Presented to London’s South Bank Centre by the Polish nation in 1975 as a memorial to 250 Poles who fought in the British forces during the Second World War, the statue got moved about a lot and was eventually listed as lost. It has now turned up in a storage cupboard and gone on display. Nice, eh?
photo: rhingeold.co.uk
Things often got lost on the South Bank, including at least one Steinway grand piano that was walked out by burglars through the artists entrance without the security man batting an eyelid. The one case that has never been solved is how the Soviet spy George Blake was smuggled out of the country after escaping from Wandsworth Prison in 1966, supposedly in a harp case that belonged to an East German orchestra that was playing on the South Bank.

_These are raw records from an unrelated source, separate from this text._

Organism: Chryseobacterium koreense CCUG 49689. Proteins placed by automatic annotation (unreviewed entries).

Sub-pathway: pyridoxine 5'-phosphate from D-erythrose 4-phosphate
Step 3 of 5: phosphoserine transaminase (EC 2.6.1.52). Genes: serC (ACM44_09405, A0A0J7IXW4)
  4-(phosphooxy)-L-threonine + 2-oxoglutarate = (R)-3-hydroxy-2-oxo-4-phosphooxybutanoate + L-glutamate [RHEA:16573]
  O-phospho-L-serine + 2-oxoglutarate = 3-phosphooxypyruvate + L-glutamate [RHEA:14329]
Step 5 of 5: pyridoxine 5'-phosphate synthase (EC 2.6.99.2). Genes: pdxJ (ACM44_01425, A0A0J7J310)
  3-amino-2-oxopropyl phosphate + 1-deoxy-D-xylulose 5-phosphate = pyridoxine 5'-phosphate + phosphate + 2 H2O + H(+) [RHEA:15265]

Pathway: pyridoxine 5'-phosphate biosynthesis (cofactor biosynthesis) in Chryseobacterium koreense CCUG 49689.
Organism: Photobacterium frigidiphilum. Proteins placed by automatic annotation (unreviewed entries).

Sub-pathway: pyridoxine 5'-phosphate from D-erythrose 4-phosphate
Step 1 of 5: erythrose-4-phosphate dehydrogenase (EC 1.2.1.72). Genes: epd (C9J12_20475, A0A2T3JB00)
  D-erythrose 4-phosphate + NAD(+) + H2O = 4-phospho-D-erythronate + NADH + 2 H(+) [RHEA:12056]
Step 2 of 5: 4-phosphoerythronate dehydrogenase (EC 1.1.1.290). Genes: pdxB (C9J12_03025, A0A2T3JPH3)
  4-phospho-D-erythronate + NAD(+) = (R)-3-hydroxy-2-oxo-4-phosphooxybutanoate + NADH + H(+) [RHEA:18829]
Step 3 of 5: phosphoserine transaminase (EC 2.6.1.52). Genes: serC (C9J12_11310, A0A2T3JIE8)
  O-phospho-L-serine + 2-oxoglutarate = 3-phosphooxypyruvate + L-glutamate [RHEA:14329]
  4-(phosphooxy)-L-threonine + 2-oxoglutarate = (R)-3-hydroxy-2-oxo-4-phosphooxybutanoate + L-glutamate [RHEA:16573]
Step 4 of 5: 4-hydroxythreonine-4-phosphate dehydrogenase (EC 1.1.1.262). Genes: pdxA (C9J12_13730, A0A2T3JG32)
  4-(phosphooxy)-L-threonine + NAD(+) = 3-amino-2-oxopropyl phosphate + CO2 + NADH [RHEA:32275]
Step 5 of 5: pyridoxine 5'-phosphate synthase (EC 2.6.99.2). Genes: pdxJ (C9J12_20285, A0A2T3JAZ4)
  3-amino-2-oxopropyl phosphate + 1-deoxy-D-xylulose 5-phosphate = pyridoxine 5'-phosphate + phosphate + 2 H2O + H(+) [RHEA:15265]

Pathway: pyridoxine 5'-phosphate biosynthesis (cofactor biosynthesis) in Photobacterium frigidiphilum.
Pyridoxine 5'-phosphate biosynthesis in Providencia stuartii

Class: Cofactor biosynthesis. Proteins placed by automatic annotation (unreviewed entries).

Sub-pathway: pyridoxine 5'-phosphate from D-erythrose 4-phosphate
Step 1 of 5: erythrose-4-phosphate dehydrogenase (EC 1.2.1.72). Genes: gapA (A3Q29_02855, A0A1S1HRG0)
  D-erythrose 4-phosphate + NAD(+) + H2O = 4-phospho-D-erythronate + NADH + 2 H(+) [RHEA:12056]
Step 2 of 5: 4-phosphoerythronate dehydrogenase (EC 1.1.1.290). Genes: pdxB (A3Q29_07365, A0A1S1HN33)
  4-phospho-D-erythronate + NAD(+) = (R)-3-hydroxy-2-oxo-4-phosphooxybutanoate + NADH + H(+) [RHEA:18829]
Step 3 of 5: phosphoserine transaminase (EC 2.6.1.52). Genes: serC (A3Q29_00900, A0A1S1HX44)
  O-phospho-L-serine + 2-oxoglutarate = 3-phosphooxypyruvate + L-glutamate [RHEA:14329]
  4-(phosphooxy)-L-threonine + 2-oxoglutarate = (R)-3-hydroxy-2-oxo-4-phosphooxybutanoate + L-glutamate [RHEA:16573]
Step 4 of 5: 4-hydroxythreonine-4-phosphate dehydrogenase (EC 1.1.1.262). Genes: pdxA (A3Q29_05555, A0A1S1HNK6)
  4-(phosphooxy)-L-threonine + NAD(+) = 3-amino-2-oxopropyl phosphate + CO2 + NADH [RHEA:32275]
Step 5 of 5: pyridoxine 5'-phosphate synthase (EC 2.6.99.2). Genes: pdxJ (A3Q29_11475, A0A1S1HJD5)
  3-amino-2-oxopropyl phosphate + 1-deoxy-D-xylulose 5-phosphate = pyridoxine 5'-phosphate + phosphate + 2 H2O + H(+) [RHEA:15265]
Pyridoxine 5'-phosphate biosynthesis in Clarias magur

Class: Cofactor biosynthesis. Proteins placed by automatic annotation (unreviewed entries).

Sub-pathway: pyridoxine 5'-phosphate from D-erythrose 4-phosphate
Step 3 of 5: phosphoserine transaminase (EC 2.6.1.52). Genes: psat1 (DAT39_005484, A0A8J4TVS3), psat1 (DAT39_005487, A0A8J4UR15)
  O-phospho-L-serine + 2-oxoglutarate = 3-phosphooxypyruvate + L-glutamate [RHEA:14329]
Pyridoxine 5'-phosphate biosynthesis in Nocardiopsis algeriensis

Class: Cofactor biosynthesis. Proteins placed by automatic annotation (unreviewed entries).

Sub-pathway: pyridoxine 5'-phosphate from D-erythrose 4-phosphate
Step 3 of 5: phosphoserine transaminase (EC 2.6.1.52). Genes: serC (FHS13_000113, A0A841IN88)
  O-phospho-L-serine + 2-oxoglutarate = 3-phosphooxypyruvate + L-glutamate [RHEA:14329]
  4-(phosphooxy)-L-threonine + 2-oxoglutarate = (R)-3-hydroxy-2-oxo-4-phosphooxybutanoate + L-glutamate [RHEA:16573]
Organism: Nostoc punctiforme PCC 73102. Proteins placed by automatic annotation (unreviewed entries).

Sub-pathway: pyridoxine 5'-phosphate from D-erythrose 4-phosphate
Step 4 of 5: 4-hydroxythreonine-4-phosphate dehydrogenase (EC 1.1.1.262). Genes: pdxA (Npun_F4164, B2J8Q4)
  4-(phosphooxy)-L-threonine + NAD(+) = 3-amino-2-oxopropyl phosphate + CO2 + NADH [RHEA:32275]

Pathway: pyridoxine 5'-phosphate biosynthesis (cofactor biosynthesis) in Nostoc punctiforme PCC 73102.
Pyridoxine 5'-phosphate biosynthesis in Altericroceibacterium endophyticum

Class: Cofactor biosynthesis. Proteins placed by automatic annotation (unreviewed entries).

Sub-pathway: pyridoxine 5'-phosphate from D-erythrose 4-phosphate
Step 4 of 5: 4-hydroxythreonine-4-phosphate dehydrogenase (EC 1.1.1.262). Genes: pdxA (GRI91_13545, A0A6I4TAJ9)
  4-(phosphooxy)-L-threonine + NAD(+) = 3-amino-2-oxopropyl phosphate + CO2 + NADH [RHEA:32275]
Step 5 of 5: pyridoxine 5'-phosphate synthase (EC 2.6.99.2). Genes: pdxJ (GRI91_14220, A0A6I4T8B2)
  3-amino-2-oxopropyl phosphate + 1-deoxy-D-xylulose 5-phosphate = pyridoxine 5'-phosphate + phosphate + 2 H2O + H(+) [RHEA:15265]
Pyridoxine 5'-phosphate biosynthesis in Wenzhouxiangella limi

Class: Cofactor biosynthesis. Proteins placed by automatic annotation (unreviewed entries).

Sub-pathway: pyridoxine 5'-phosphate from D-erythrose 4-phosphate
Step 3 of 5: phosphoserine transaminase (EC 2.6.1.52). Genes: serC (G3I74_06640, A0A845VDR3)
  4-(phosphooxy)-L-threonine + 2-oxoglutarate = (R)-3-hydroxy-2-oxo-4-phosphooxybutanoate + L-glutamate [RHEA:16573]
  O-phospho-L-serine + 2-oxoglutarate = 3-phosphooxypyruvate + L-glutamate [RHEA:14329]
Step 4 of 5: 4-hydroxythreonine-4-phosphate dehydrogenase (EC 1.1.1.262). Genes: pdxA (G3I74_04775, A0A845VCN5)
  4-(phosphooxy)-L-threonine + NAD(+) = 3-amino-2-oxopropyl phosphate + CO2 + NADH [RHEA:32275]
Step 5 of 5: pyridoxine 5'-phosphate synthase (EC 2.6.99.2). Genes: pdxJ (G3I74_01850, A0A845UVA9)
  3-amino-2-oxopropyl phosphate + 1-deoxy-D-xylulose 5-phosphate = pyridoxine 5'-phosphate + phosphate + 2 H2O + H(+) [RHEA:15265]
Pyridoxine 5'-phosphate biosynthesis in Sphingorhabdus pulchriflava

Class: Cofactor biosynthesis. Proteins placed by automatic annotation (unreviewed entries).

Sub-pathway: pyridoxine 5'-phosphate from D-erythrose 4-phosphate
Step 4 of 5: 4-hydroxythreonine-4-phosphate dehydrogenase (EC 1.1.1.262). Genes: pdxA (DXH95_04335, A0A371BJS8)
  4-(phosphooxy)-L-threonine + NAD(+) = 3-amino-2-oxopropyl phosphate + CO2 + NADH [RHEA:32275]
Step 5 of 5: pyridoxine 5'-phosphate synthase (EC 2.6.99.2). Genes: pdxJ (DXH95_14845, A0A371B228)
  3-amino-2-oxopropyl phosphate + 1-deoxy-D-xylulose 5-phosphate = pyridoxine 5'-phosphate + phosphate + 2 H2O + H(+) [RHEA:15265]
Protein modification > glycosylation > O-linked glycosylation > hydroxyproline O-linked glycosylation > hydroxyproline-O-galactosyltransferase (HPGT)
Citrus clementina, MapMan bin assignment (PLAZA 5.0)

Identifier: 18.1.2.1.2
Parent terms: is a Protein modification > glycosylation > O-linked glycosylation > hydroxyproline O-linked glycosylation

Genes assigned to this bin (2):
- LOC18054466 (hydroxyproline O-galactosyltransferase HPGT3)
- LOC18032724 (hydroxyproline O-galactosyltransferase HPGT1)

Police came swarming all over the Royal Festival Hall, demanding if a harp case had gone missing. ‘Could be,’ said the distracted staff, ‘so much else has.’
They then asked for a harp case to put be on stage so that a Blake-sized policeman could test if he fitted in it. He did. The case was never solved.
Do let me know if you have further information. There might even be a reward in it.
Don’t forget, Norman, that an organ appears to have gone missing as well…
Sadly, I haven’t time to re-read the story right now but, as I recall “The Blake Escape” by Michael Randall and Pat Pottle (who, as they organised the thing, are probably a reliable source), Blake got out of Wandsworth by climbing over the wall using a home-made rope ladder. Not a harp in sight, let alone a bunch of Stasi fiddlers.
The harp-case mystery is likely to remain one – it’s a myth. The authorities have never quite managed to accept that a couple of ragamuffin peaceniks (who loathed everything Blake stood for but knew also that his 40-year sentence was vindictive) could spring such a high-profile prisoner from right under their noses.